Possiamo proporci piccoli obiettivi raggiungibili e immaginarci l’anno (ma, volendo, la vita stessa) come un cammino: guardare la meta da raggiungere può essere demoralizzante, specialmente se questa è lontana e pare irraggiungibile. Eppure, passo dopo passo, ci possiamo arrivare.
Giano e gennaio hanno anche un volto che guarda indietro, al passato. Cosa ci siamo lasciati alle spalle nel 2023? Cosa non vogliamo portare con noi, quali “cose vecchie” abbiamo “gettato dalla finestra? Questo è un momento in cui possiamo decidere quali cose non vogliamo più e alleggerire il nostro bagaglio per questa nuova tappa. Dal passato possiamo imparare anche cosa non vogliamo e imparare a dire di no. Spesso sono i «no» che diciamo noi ad aiutarci a crescere. Per la psicologia dello sviluppo, quando impariamo a dire di no siamo arrivati a un livello di sviluppo per cui ci riconosciamo separati da chi ci sta intorno, sappiamo di avere una mente e una volontà diversa da quella degli altri (René Spitz definì la capacità di dire no come il «terzo organizzatore» della psiche, una sorta di pietra miliare che indica il raggiungimento di un nuovo livello evolutivo).

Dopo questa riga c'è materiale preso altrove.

NME2: innate immunity interactions
Curated in InnateDB. Organism: Homo sapiens.

- EGR1 interacts with NME2 (physical association; NME2 dna). chromatin immunoprecipitation assay, prostate cancer cell line, PMID 19032775
- NME2 interacts with ASH2L (physical association; ASH2L dna). chromatin immunoprecipitation assay, epithelial cell of lung, lung adenocarcinoma cell line, PMID 25249619
- NME2 interacts with BTG1 (physical association; BTG1 dna). chromatin immunoprecipitation assay, epithelial cell of lung, lung adenocarcinoma cell line, PMID 25249619
- NME2 interacts with CTGF (physical association; CTGF dna). chromatin immunoprecipitation assay, epithelial cell of lung, lung adenocarcinoma cell line, PMID 25249619
- NME2 interacts with ELK3 (physical association; ELK3 dna). chromatin immunoprecipitation assay, epithelial cell of lung, lung adenocarcinoma cell line, PMID 25249619
- NME2 interacts with ERBB4 (physical association; ERBB4 dna). chromatin immunoprecipitation assay, epithelial cell of lung, lung adenocarcinoma cell line, PMID 25249619
- NME2 interacts with HNF4G (physical association; HNF4G dna). chromatin immunoprecipitation assay, epithelial cell of lung, lung adenocarcinoma cell line, PMID 25249619
- NME2 interacts with INHBA (physical association; INHBA dna). chromatin immunoprecipitation assay, epithelial cell of lung, lung adenocarcinoma cell line, PMID 25249619
- NME2 interacts with KLF10 (physical association; KLF10 dna). chromatin immunoprecipitation assay, epithelial cell of lung, lung adenocarcinoma cell line, PMID 25249619
- NME2 interacts with KYNU (physical association; KYNU dna). chromatin immunoprecipitation assay, epithelial cell of lung, lung adenocarcinoma cell line, PMID 25249619
- NME2 interacts with LRRC8A (physical association; LRRC8A dna). chromatin immunoprecipitation assay, epithelial cell of lung, lung adenocarcinoma cell line, PMID 25249619
- NME2 interacts with MAML1 (physical association; MAML1 dna). chromatin immunoprecipitation assay, epithelial cell of lung, lung adenocarcinoma cell line, PMID 25249619
- NME2 interacts with MSH6 (physical association; MSH6 dna). chromatin immunoprecipitation assay, epithelial cell of lung, lung adenocarcinoma cell line, PMID 25249619
- NME2 interacts with Ppp2ca (physical association). coimmunoprecipitation, fibroblast, embryonic fibroblast cell line, PMID 17163575; pull down, fibroblast, embryonic fibroblast cell line, PMID 17163575
- NME2 interacts with RHOB (physical association; RHOB dna). chromatin immunoprecipitation assay, epithelial cell of lung, lung adenocarcinoma cell line, PMID 25249619
- NME2 interacts with RNF6 (physical association; RNF6 dna). chromatin immunoprecipitation assay, epithelial cell of lung, lung adenocarcinoma cell line, PMID 25249619
- NME2 interacts with SQLE (physical association; SQLE dna). chromatin immunoprecipitation assay, epithelial cell of lung, lung adenocarcinoma cell line, PMID 25249619
- NME2 interacts with STK4 (physical association; STK4 dna). chromatin immunoprecipitation assay, epithelial cell of lung, lung adenocarcinoma cell line, PMID 25249619
- NME2 interacts with TIA1 (physical association; TIA1 dna). chromatin immunoprecipitation assay, epithelial cell of lung, lung adenocarcinoma cell line, PMID 25249619
- NME2 interacts with TSPAN13 (physical association; TSPAN13 dna). chromatin immunoprecipitation assay, epithelial cell of lung, lung adenocarcinoma cell line, PMID 25249619
- NME2 interacts with UGT2B7 (physical association; UGT2B7 dna). chromatin immunoprecipitation assay, epithelial cell of lung, lung adenocarcinoma cell line, PMID 25249619
- NME2 interacts with VCL (physical association; VCL dna). chromatin immunoprecipitation assay, epithelial cell of lung, lung adenocarcinoma cell line, PMID 25249619
- RHOB interacts with NME2 (physical association). two hybrid, PMID 19637314
MNXR171300: reaction in the MetaNetX namespace

Reaction: H(+) (MNXM1) + (R)-10-hydroxyoctadecanoate (MNXM4197) + 1-octadecanoyl-sn-glycero-3-phosphoserine (MNXM78757) = 1-octadecanoyl-2-(10-hydroxyoctadecanoyl)-sn-glycero-3-phospho-L-serine (MNXM746956) + H2O (WATER)
Mass and charge balanced.
Compounds:
- H(+) (MNXM1; mnx:PROTON), H, charge 1, SMILES [H+]
- (R)-10-hydroxyoctadecanoate (MNXM4197; chebi:15683), C18H35O3, charge -1, SMILES CCCCCCCC[C@@H](O)CCCCCCCCC(=O)[O-]
- 1-octadecanoyl-sn-glycero-3-phosphoserine (MNXM78757; chebi:84467), C24H47NO9P, charge -1, SMILES CCCCCCCCCCCCCCCCCC(=O)OC[C@@H](O)COP(=O)([O-])OC[C@H]([NH3+])C(=O)[O-]
- 1-octadecanoyl-2-(10-hydroxyoctadecanoyl)-sn-glycero-3-phospho-L-serine (MNXM746956; chebi:143088), C42H81NO11P, charge -1, SMILES CCCCCCCCCCCCCCCCCC(=O)OC[C@H](COP(=O)([O-])OC[C@H]([NH3+])C(=O)[O-])OC(=O)CCCCCCCCC(O)CCCCCCCC
- H2O (WATER; mnx:WATER), H2O, charge 0, SMILES [H]O[H]

The same reaction in each source database:
- Rhea 59368: 1-octadecanoyl-2-(10-hydroxyoctadecanoyl)-sn-glycero-3-phospho-L-serine + H2O = 1-octadecanoyl-sn-glycero-3-phosphoserine + 10-hydroxyoctadecanoate + H(+)
Possible Homo sapiens genes, matched automatically to the figure's text: DCT, TYRP1, SCD

Caption: (A) represents the melanin synthesis in human, plants, fungi and bacteria starting from tyrosine whereas; (B & C) shows melanogenesis from secondary metabolites in fungi and bacteria respectively.
Paper: Computational model for pathway reconstruction to unravel the evolutionary significance of melanin synthesis. Sudha Singh, et al. Bioinformation. 2013;9(2):94-100. PMC3563405, F1
Pathway figure: represents the melanin synthesis in human, plants, fungi and bacteria starting from tyrosine whereas; (B & C) shows melanogenesis from secondary metabolites in fungi and bacteria respectively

Per questo può essere difficile: ogni no che diciamo, comporta a un certo livello, una separazione da qualcuno o qualcosa. Tuttavia, p er quanto doloroso e difficile, alleggerire il nostro zaino metaforico, rende il nostro viaggio più confortevole. Ancora più importante: la fine dell’anno porta anche tradizionalmente alcuni doni. Cosa ci ha regalato, simbolicamente, il 2023? Quali tesori acquisiti nell’anno scorso possiamo portare con noi? Tornando alla metafora del cammino, quanta soddisfazione si prova quando, dopo alcune ore di cammino, ci voltiamo e riusciamo a scorgere lontano, all’orizzonte, il punto di partenza? Una torre, un campanile sotto cui siamo passati alla partenza, ora è un oggetto piccolissimo ma ancora distinguibile, che ci aiuta a notare quanta strada abbiamo fatto. Allo stesso modo, nel nostro passaggio da un anno all’altro, è bene non dimenticare i risultati che abbiamo ottenuto, le cose che abbiamo imparato e, simbolicamente, i doni che il 2023 ci ha fatto.
Per questo possiamo anche provare a sentire e a dimostrare gratitudine. A noi stessi e a chi o cosa ci ha fatto questi doni (ne accennavo qui). Aver fatto spazio nel nostro bagaglio, lascia posto a cose nuove che possiamo portare con noi. Il vuoto può far paura se concentriamo la nostra attenzione a ciò che non c’è, ma diventa ricco di opportunità, stimolante, se lo guardiamo nella sua potenzialità di aggiungere novità e, appunto, nuove possibilità.
Tornando a Giano, però, non dimentichiamo che gli manca la visione del presente. Dobbiamo prestare attenzione per non incorrere nello stesso errore. Siamo in un momento di passaggio, ma è essenziale non perdere consapevolezza del qui e ora, riconoscere che il pezzetto di terra su cui poggiamo i piedi, sebbene sia conseguenza del cammino intrapreso e sia il trampolino da cui muove il cammino di fronte a noi, è fondamentale non solo per queste ragioni. Dal momento presente, dal respiro di questo istante, possiamo prendere le energie che posso aiutarci nella ripresa dopo le vacanze.
Possiamo farci accompagnare da Giano in ogni istante, ogni momento è degno di esser vissuto e celebrato come un rito di passaggio, ma dobbiamo restare comunque radicati nel presente e saper oscillare fra pausa e movimento, fra riflessione e azione, fra carica e scarica. Abbiamo bisogno di un terzo volto, che guarda costantemente nel qui e ora, e anche dentro. Stiamo nel presente, raccogliamo le nostre forze, i nostri bagagli e prepariamoci a riprendere il nostro cammino.